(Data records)
....

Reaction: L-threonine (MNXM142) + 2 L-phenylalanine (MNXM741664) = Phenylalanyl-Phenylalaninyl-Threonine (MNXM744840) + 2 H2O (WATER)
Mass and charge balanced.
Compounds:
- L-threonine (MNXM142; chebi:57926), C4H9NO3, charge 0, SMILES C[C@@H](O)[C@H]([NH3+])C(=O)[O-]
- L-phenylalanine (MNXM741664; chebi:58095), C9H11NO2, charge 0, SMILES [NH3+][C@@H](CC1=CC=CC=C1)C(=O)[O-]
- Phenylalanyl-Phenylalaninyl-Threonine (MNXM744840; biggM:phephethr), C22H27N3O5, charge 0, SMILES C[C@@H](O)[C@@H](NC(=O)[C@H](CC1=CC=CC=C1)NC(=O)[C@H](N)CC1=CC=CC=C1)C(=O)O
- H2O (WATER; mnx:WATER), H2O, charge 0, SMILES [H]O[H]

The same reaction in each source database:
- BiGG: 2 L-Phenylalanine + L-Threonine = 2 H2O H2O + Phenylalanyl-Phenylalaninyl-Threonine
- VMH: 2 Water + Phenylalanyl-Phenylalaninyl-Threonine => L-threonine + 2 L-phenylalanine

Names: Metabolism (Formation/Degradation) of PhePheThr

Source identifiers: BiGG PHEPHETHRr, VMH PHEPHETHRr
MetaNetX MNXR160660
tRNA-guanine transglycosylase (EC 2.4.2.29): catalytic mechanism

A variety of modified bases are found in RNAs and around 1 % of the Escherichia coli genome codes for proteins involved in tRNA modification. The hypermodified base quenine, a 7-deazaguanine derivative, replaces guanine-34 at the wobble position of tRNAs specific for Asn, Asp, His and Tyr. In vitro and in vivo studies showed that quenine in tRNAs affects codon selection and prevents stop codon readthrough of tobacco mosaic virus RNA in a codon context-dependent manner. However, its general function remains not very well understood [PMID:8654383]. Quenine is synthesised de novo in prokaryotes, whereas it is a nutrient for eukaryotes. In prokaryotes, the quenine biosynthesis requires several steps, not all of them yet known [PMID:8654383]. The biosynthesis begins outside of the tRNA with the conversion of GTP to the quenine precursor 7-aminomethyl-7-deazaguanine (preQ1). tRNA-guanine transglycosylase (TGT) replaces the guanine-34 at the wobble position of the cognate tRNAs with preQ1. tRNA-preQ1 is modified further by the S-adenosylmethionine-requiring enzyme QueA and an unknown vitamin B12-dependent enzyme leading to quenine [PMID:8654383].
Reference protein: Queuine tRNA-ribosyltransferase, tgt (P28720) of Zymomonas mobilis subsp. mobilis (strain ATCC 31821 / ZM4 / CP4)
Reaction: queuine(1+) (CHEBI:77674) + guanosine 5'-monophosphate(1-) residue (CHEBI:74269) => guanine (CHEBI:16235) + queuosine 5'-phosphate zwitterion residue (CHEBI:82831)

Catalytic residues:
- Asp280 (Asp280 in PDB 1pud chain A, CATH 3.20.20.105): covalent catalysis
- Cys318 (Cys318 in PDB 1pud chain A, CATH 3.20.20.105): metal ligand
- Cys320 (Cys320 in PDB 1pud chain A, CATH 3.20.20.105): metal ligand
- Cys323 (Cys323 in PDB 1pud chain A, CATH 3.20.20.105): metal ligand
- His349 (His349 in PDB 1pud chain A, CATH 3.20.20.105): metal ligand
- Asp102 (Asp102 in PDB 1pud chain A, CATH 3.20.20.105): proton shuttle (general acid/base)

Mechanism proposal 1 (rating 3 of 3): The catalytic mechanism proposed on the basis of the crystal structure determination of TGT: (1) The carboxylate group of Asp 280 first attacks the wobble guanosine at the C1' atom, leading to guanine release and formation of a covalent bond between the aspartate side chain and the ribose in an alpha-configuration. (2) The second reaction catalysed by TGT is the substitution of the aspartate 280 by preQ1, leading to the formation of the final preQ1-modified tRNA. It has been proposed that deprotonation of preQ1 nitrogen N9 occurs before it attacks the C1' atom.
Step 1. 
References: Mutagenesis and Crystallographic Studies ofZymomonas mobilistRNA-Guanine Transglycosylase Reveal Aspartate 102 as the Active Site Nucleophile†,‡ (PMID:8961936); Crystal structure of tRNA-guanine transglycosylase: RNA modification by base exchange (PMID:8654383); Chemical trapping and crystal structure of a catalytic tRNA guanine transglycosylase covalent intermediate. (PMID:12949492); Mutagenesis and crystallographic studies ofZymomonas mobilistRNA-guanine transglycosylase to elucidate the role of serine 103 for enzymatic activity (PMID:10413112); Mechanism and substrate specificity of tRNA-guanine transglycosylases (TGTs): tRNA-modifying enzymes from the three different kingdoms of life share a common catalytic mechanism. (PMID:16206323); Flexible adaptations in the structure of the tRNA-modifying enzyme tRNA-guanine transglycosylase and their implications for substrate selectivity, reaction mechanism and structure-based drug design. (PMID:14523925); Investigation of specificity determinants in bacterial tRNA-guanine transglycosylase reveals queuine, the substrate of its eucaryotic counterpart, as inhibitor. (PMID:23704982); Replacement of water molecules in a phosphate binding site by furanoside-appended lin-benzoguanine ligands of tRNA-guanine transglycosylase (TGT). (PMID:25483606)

....

## WHAT THE TASK REQUIRES:
Please give the number of lines above containing "Phenylalanyl" and nothing else.

## RESULT OF THE EXERCISE:
4